Produce as output only the lines below starting at the line with "- UBA52+UBE2I complex" and continuing through the line with "- UBA52+UBE2W complex", each one exactly as written.
Start of Block
Pathway figure: Tip60-H2Av module regulates Notch signaling pathway in a two-tier fashion
Paper: The Drosophila histone variant H2Av facilitates Notch signaling activity in a two-tier regulatory fashion. Yao Chen, et al. Cell Commun Signal. 2025;23(NA). PMC12220669, F8
Automatic matches of the figure's words to Homo sapiens gene names (unchecked): PSMB6, YY1, DLL1, SRRT, RBPJ, KAT5, ERVK-9, ERVK-11, ERVK-19, SGCG

Caption: The Tip60-H2Av module regulates Notch signaling pathway in a two-tier fashion. The Tip60-H2Av module plays a dual role in the Notch pathway: (i) In the Notch signal receiving cells, the Tip60 complex acetylates H2Av (H2Avac) and facilitates its integration into nucleosomes within the enhancer region of Notch target genes. H2Avac promotes an open chromatin state on the enhancer region of Notch targets, leading to increased transcription of target genes such as Cut, Wg, and E (spl)-complex. (ii) The Tip60-H2Av module promotes the expression of transcription factor Su(H), thereby further enhancing Notch signaling pathway activity
TFIP11: innate immunity interactions
Curated in InnateDB. Organism: Homo sapiens.

- ATP5O interacts with TFIP11 (physical association). two hybrid, PMID 25416956
SB 205384
organism not stated, Comparative Toxicogenomics Database, MeSH C108120

Effects on cell and tissue processes:
- SB 205384 results in increased positive regulation of GABA-A receptor activity (PMID 34265354)
- [SB 205384 results in increased positive regulation of GABA-A receptor activity] which results in increased activity of GABRA6 protein (PMID 34265354)
Target: NSMCE1
Organism: Homo sapiens
Identifier: Q8WV22
Protein name: Non-structural maintenance of chromosomes element 1 homolog

Regulation collected from pathway and interaction resources:
- NSMCE3 (Non-structural maintenance of chromosomes element 3 homolog) activates NSMCE1 [BioGRID, HINT, IntAct, Lit-BM-17, SIGNOR; PMID 26910052, 18086888, 20864041, 21364888, 27427983, 29225034, 33961781, 32389690, 26186194]
- BIRC6+RPS27A complex activates NSMCE1 [SIGNOR; PMID 34199813]
- BIRC6+UBA52 complex activates NSMCE1 [SIGNOR; PMID 34199813]
- BIRC6+UBB complex activates NSMCE1 [SIGNOR; PMID 34199813]
- BIRC6+UBC complex activates NSMCE1 [SIGNOR; PMID 34199813]
- RPS27A+UBE2A complex activates NSMCE1 [SIGNOR; PMID 34199813]
- RPS27A+UBE2B complex activates NSMCE1 [SIGNOR; PMID 34199813]
- RPS27A+UBE2C complex activates NSMCE1 [SIGNOR; PMID 34199813]
- RPS27A+UBE2D1 complex activates NSMCE1 [SIGNOR; PMID 34199813]
- RPS27A+UBE2D2 complex activates NSMCE1 [SIGNOR; PMID 34199813]
- RPS27A+UBE2D3 complex activates NSMCE1 [SIGNOR; PMID 34199813]
- RPS27A+UBE2D4 complex activates NSMCE1 [SIGNOR; PMID 34199813]
- RPS27A+UBE2E1 complex activates NSMCE1 [SIGNOR; PMID 34199813]
- RPS27A+UBE2E2 complex activates NSMCE1 [SIGNOR; PMID 34199813]
- RPS27A+UBE2E3 complex activates NSMCE1 [SIGNOR; PMID 34199813]
- RPS27A+UBE2G1 complex activates NSMCE1 [SIGNOR; PMID 34199813]
- RPS27A+UBE2G2 complex activates NSMCE1 [SIGNOR; PMID 34199813]
- RPS27A+UBE2H complex activates NSMCE1 [SIGNOR; PMID 34199813]
- RPS27A+UBE2I complex activates NSMCE1 [SIGNOR; PMID 34199813]
- RPS27A+UBE2J1 complex activates NSMCE1 [SIGNOR; PMID 34199813]
- RPS27A+UBE2J2 complex activates NSMCE1 [SIGNOR; PMID 34199813]
- RPS27A+UBE2K complex activates NSMCE1 [SIGNOR; PMID 34199813]
- RPS27A+UBE2L3 complex activates NSMCE1 [SIGNOR; PMID 34199813]
- RPS27A+UBE2L5 complex activates NSMCE1 [SIGNOR; PMID 34199813]
- RPS27A+UBE2L6 complex activates NSMCE1 [SIGNOR; PMID 34199813]
- RPS27A+UBE2M complex activates NSMCE1 [SIGNOR; PMID 34199813]
- RPS27A+UBE2N complex activates NSMCE1 [SIGNOR; PMID 34199813]
- RPS27A+UBE2NL complex activates NSMCE1 [SIGNOR; PMID 34199813]
- RPS27A+UBE2Q1 complex activates NSMCE1 [SIGNOR; PMID 34199813]
- RPS27A+UBE2Q2 complex activates NSMCE1 [SIGNOR; PMID 34199813]
- RPS27A+UBE2R2 complex activates NSMCE1 [SIGNOR; PMID 34199813]
- RPS27A+UBE2S complex activates NSMCE1 [SIGNOR; PMID 34199813]
- RPS27A+UBE2T complex activates NSMCE1 [SIGNOR; PMID 34199813]
- RPS27A+UBE2U complex activates NSMCE1 [SIGNOR; PMID 34199813]
- RPS27A+UBE2V1 complex activates NSMCE1 [SIGNOR; PMID 34199813]
- RPS27A+UBE2V2 complex activates NSMCE1 [SIGNOR; PMID 34199813]
- RPS27A+UBE2W complex activates NSMCE1 [SIGNOR; PMID 34199813]
- RPS27A+UBE2Z complex activates NSMCE1 [SIGNOR; PMID 34199813]
- UBA52+UBE2A complex activates NSMCE1 [SIGNOR; PMID 34199813]
- UBA52+UBE2B complex activates NSMCE1 [SIGNOR; PMID 34199813]
- UBA52+UBE2C complex activates NSMCE1 [SIGNOR; PMID 34199813]
- UBA52+UBE2D1 complex activates NSMCE1 [SIGNOR; PMID 34199813]
- UBA52+UBE2D2 complex activates NSMCE1 [SIGNOR; PMID 34199813]
- UBA52+UBE2D3 complex activates NSMCE1 [SIGNOR; PMID 34199813]
- UBA52+UBE2D4 complex activates NSMCE1 [SIGNOR; PMID 34199813]
- UBA52+UBE2E1 complex activates NSMCE1 [SIGNOR; PMID 34199813]
- UBA52+UBE2E2 complex activates NSMCE1 [SIGNOR; PMID 34199813]
- UBA52+UBE2E3 complex activates NSMCE1 [SIGNOR; PMID 34199813]
- UBA52+UBE2G1 complex activates NSMCE1 [SIGNOR; PMID 34199813]
- UBA52+UBE2G2 complex activates NSMCE1 [SIGNOR; PMID 34199813]
- UBA52+UBE2H complex activates NSMCE1 [SIGNOR; PMID 34199813]
- UBA52+UBE2I complex activates NSMCE1 [SIGNOR; PMID 34199813]
- UBA52+UBE2J1 complex activates NSMCE1 [SIGNOR; PMID 34199813]
- UBA52+UBE2J2 complex activates NSMCE1 [SIGNOR; PMID 34199813]
- UBA52+UBE2K complex activates NSMCE1 [SIGNOR; PMID 34199813]
- UBA52+UBE2L3 complex activates NSMCE1 [SIGNOR; PMID 34199813]
- UBA52+UBE2L5 complex activates NSMCE1 [SIGNOR; PMID 34199813]
- UBA52+UBE2L6 complex activates NSMCE1 [SIGNOR; PMID 34199813]
- UBA52+UBE2M complex activates NSMCE1 [SIGNOR; PMID 34199813]
- UBA52+UBE2N complex activates NSMCE1 [SIGNOR; PMID 34199813]
- UBA52+UBE2NL complex activates NSMCE1 [SIGNOR; PMID 34199813]
- UBA52+UBE2Q1 complex activates NSMCE1 [SIGNOR; PMID 34199813]
- UBA52+UBE2Q2 complex activates NSMCE1 [SIGNOR; PMID 34199813]
- UBA52+UBE2R2 complex activates NSMCE1 [SIGNOR; PMID 34199813]
- UBA52+UBE2S complex activates NSMCE1 [SIGNOR; PMID 34199813]
- UBA52+UBE2T complex activates NSMCE1 [SIGNOR; PMID 34199813]
- UBA52+UBE2U complex activates NSMCE1 [SIGNOR; PMID 34199813]
- UBA52+UBE2V1 complex activates NSMCE1 [SIGNOR; PMID 34199813]
- UBA52+UBE2V2 complex activates NSMCE1 [SIGNOR; PMID 34199813]
- UBA52+UBE2W complex activates NSMCE1 [SIGNOR; PMID 34199813]
- UBA52+UBE2Z complex activates NSMCE1 [SIGNOR; PMID 34199813]
- UBB+UBE2A complex activates NSMCE1 [SIGNOR; PMID 34199813]
- UBB+UBE2B complex activates NSMCE1 [SIGNOR; PMID 34199813]
- UBB+UBE2C complex activates NSMCE1 [SIGNOR; PMID 34199813]
- UBB+UBE2D1 complex activates NSMCE1 [SIGNOR; PMID 34199813]
- UBB+UBE2D2 complex activates NSMCE1 [SIGNOR; PMID 34199813]
- UBB+UBE2D3 complex activates NSMCE1 [SIGNOR; PMID 34199813]
- UBB+UBE2D4 complex activates NSMCE1 [SIGNOR; PMID 34199813]
- UBB+UBE2E1 complex activates NSMCE1 [SIGNOR; PMID 34199813]
- UBB+UBE2E2 complex activates NSMCE1 [SIGNOR; PMID 34199813]
- UBB+UBE2E3 complex activates NSMCE1 [SIGNOR; PMID 34199813]
- UBB+UBE2G1 complex activates NSMCE1 [SIGNOR; PMID 34199813]
- UBB+UBE2G2 complex activates NSMCE1 [SIGNOR; PMID 34199813]
- UBB+UBE2H complex activates NSMCE1 [SIGNOR; PMID 34199813]
- UBB+UBE2I complex activates NSMCE1 [SIGNOR; PMID 34199813]
- UBB+UBE2J1 complex activates NSMCE1 [SIGNOR; PMID 34199813]
- UBB+UBE2J2 complex activates NSMCE1 [SIGNOR; PMID 34199813]
- UBB+UBE2K complex activates NSMCE1 [SIGNOR; PMID 34199813]
- UBB+UBE2L3 complex activates NSMCE1 [SIGNOR; PMID 34199813]
- UBB+UBE2L5 complex activates NSMCE1 [SIGNOR; PMID 34199813]
- UBB+UBE2L6 complex activates NSMCE1 [SIGNOR; PMID 34199813]
- UBB+UBE2M complex activates NSMCE1 [SIGNOR; PMID 34199813]
- UBB+UBE2N complex activates NSMCE1 [SIGNOR; PMID 34199813]
- UBB+UBE2NL complex activates NSMCE1 [SIGNOR; PMID 34199813]
- UBB+UBE2Q1 complex activates NSMCE1 [SIGNOR; PMID 34199813]
- UBB+UBE2Q2 complex activates NSMCE1 [SIGNOR; PMID 34199813]
- UBB+UBE2R2 complex activates NSMCE1 [SIGNOR; PMID 34199813]
- UBB+UBE2S complex activates NSMCE1 [SIGNOR; PMID 34199813]
- UBB+UBE2T complex activates NSMCE1 [SIGNOR; PMID 34199813]
- UBB+UBE2U complex activates NSMCE1 [SIGNOR; PMID 34199813]
- UBB+UBE2V1 complex activates NSMCE1 [SIGNOR; PMID 34199813]
- UBB+UBE2V2 complex activates NSMCE1 [SIGNOR; PMID 34199813]
- UBB+UBE2W complex activates NSMCE1 [SIGNOR; PMID 34199813]
- UBB+UBE2Z complex activates NSMCE1 [SIGNOR; PMID 34199813]
- UBC+UBE2A complex activates NSMCE1 [SIGNOR; PMID 34199813]
- UBC+UBE2B complex activates NSMCE1 [SIGNOR; PMID 34199813]
- UBC+UBE2C complex activates NSMCE1 [SIGNOR; PMID 34199813]
- UBC+UBE2D1 complex activates NSMCE1 [SIGNOR; PMID 34199813]
- UBC+UBE2D2 complex activates NSMCE1 [SIGNOR; PMID 34199813]
- UBC+UBE2D3 complex activates NSMCE1 [SIGNOR; PMID 34199813]
- UBC+UBE2D4 complex activates NSMCE1 [SIGNOR; PMID 34199813]
- UBC+UBE2E1 complex activates NSMCE1 [SIGNOR; PMID 34199813]
- UBC+UBE2E2 complex activates NSMCE1 [SIGNOR; PMID 34199813]
- UBC+UBE2E3 complex activates NSMCE1 [SIGNOR; PMID 34199813]
- UBC+UBE2G1 complex activates NSMCE1 [SIGNOR; PMID 34199813]
- UBC+UBE2G2 complex activates NSMCE1 [SIGNOR; PMID 34199813]
- UBC+UBE2H complex activates NSMCE1 [SIGNOR; PMID 34199813]
- UBC+UBE2I complex activates NSMCE1 [SIGNOR; PMID 34199813]
- UBC+UBE2J1 complex activates NSMCE1 [SIGNOR; PMID 34199813]
- UBC+UBE2J2 complex activates NSMCE1 [SIGNOR; PMID 34199813]
- UBC+UBE2K complex activates NSMCE1 [SIGNOR; PMID 34199813]
- UBC+UBE2L3 complex activates NSMCE1 [SIGNOR; PMID 34199813]
- UBC+UBE2L5 complex activates NSMCE1 [SIGNOR; PMID 34199813]
- UBC+UBE2L6 complex activates NSMCE1 [SIGNOR; PMID 34199813]
- UBC+UBE2M complex activates NSMCE1 [SIGNOR; PMID 34199813]
- UBC+UBE2N complex activates NSMCE1 [SIGNOR; PMID 34199813]
- UBC+UBE2NL complex activates NSMCE1 [SIGNOR; PMID 34199813]
- UBC+UBE2Q1 complex activates NSMCE1 [SIGNOR; PMID 34199813]
- UBC+UBE2Q2 complex activates NSMCE1 [SIGNOR; PMID 34199813]
- UBC+UBE2R2 complex activates NSMCE1 [SIGNOR; PMID 34199813]
- UBC+UBE2S complex activates NSMCE1 [SIGNOR; PMID 34199813]
- UBC+UBE2T complex activates NSMCE1 [SIGNOR; PMID 34199813]
- UBC+UBE2U complex activates NSMCE1 [SIGNOR; PMID 34199813]
- UBC+UBE2V1 complex activates NSMCE1 [SIGNOR; PMID 34199813]
- UBC+UBE2V2 complex activates NSMCE1 [SIGNOR; PMID 34199813]
- UBC+UBE2W complex activates NSMCE1 [SIGNOR; PMID 34199813]
- UBC+UBE2Z complex activates NSMCE1 [SIGNOR; PMID 34199813]
- AR (Androgen receptor) regulates transcription of NSMCE1 [HTRIdb; PMID 20610535]
- FOXP3 (Forkhead box protein P3) regulates transcription of NSMCE1 [HTRIdb; PMID 20554955]
- NR1I2 (Nuclear receptor subfamily 1 group I member 2) induces transcription of NSMCE1 [HTRI, HTRIdb, DoRothEA confidence D; PMID 19129222]
- STAT6 (Signal transducer and activator of transcription 6) regulates transcription of NSMCE1 [PAZAR; PMID 21828071]
- Binding partners, no direction known: SMC6 [BioGRID, HINT, IntAct; PMID 14701739, 18086888, 26496610, 33961781]

Intercellular roles and location: intracellular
End of Block
■ **ANSWER TO THIS EXERCISE**:
- UBA52+UBE2I complex activates NSMCE1 [SIGNOR; PMID 34199813]
- UBA52+UBE2J1 complex activates NSMCE1 [SIGNOR; PMID 34199813]
- UBA52+UBE2J2 complex activates NSMCE1 [SIGNOR; PMID 34199813]
- UBA52+UBE2K complex activates NSMCE1 [SIGNOR; PMID 34199813]
- UBA52+UBE2L3 complex activates NSMCE1 [SIGNOR; PMID 34199813]
- UBA52+UBE2L5 complex activates NSMCE1 [SIGNOR; PMID 34199813]
- UBA52+UBE2L6 complex activates NSMCE1 [SIGNOR; PMID 34199813]
- UBA52+UBE2M complex activates NSMCE1 [SIGNOR; PMID 34199813]
- UBA52+UBE2N complex activates NSMCE1 [SIGNOR; PMID 34199813]
- UBA52+UBE2NL complex activates NSMCE1 [SIGNOR; PMID 34199813]
- UBA52+UBE2Q1 complex activates NSMCE1 [SIGNOR; PMID 34199813]
- UBA52+UBE2Q2 complex activates NSMCE1 [SIGNOR; PMID 34199813]
- UBA52+UBE2R2 complex activates NSMCE1 [SIGNOR; PMID 34199813]
- UBA52+UBE2S complex activates NSMCE1 [SIGNOR; PMID 34199813]
- UBA52+UBE2T complex activates NSMCE1 [SIGNOR; PMID 34199813]
- UBA52+UBE2U complex activates NSMCE1 [SIGNOR; PMID 34199813]
- UBA52+UBE2V1 complex activates NSMCE1 [SIGNOR; PMID 34199813]
- UBA52+UBE2V2 complex activates NSMCE1 [SIGNOR; PMID 34199813]
- UBA52+UBE2W complex activates NSMCE1 [SIGNOR; PMID 34199813]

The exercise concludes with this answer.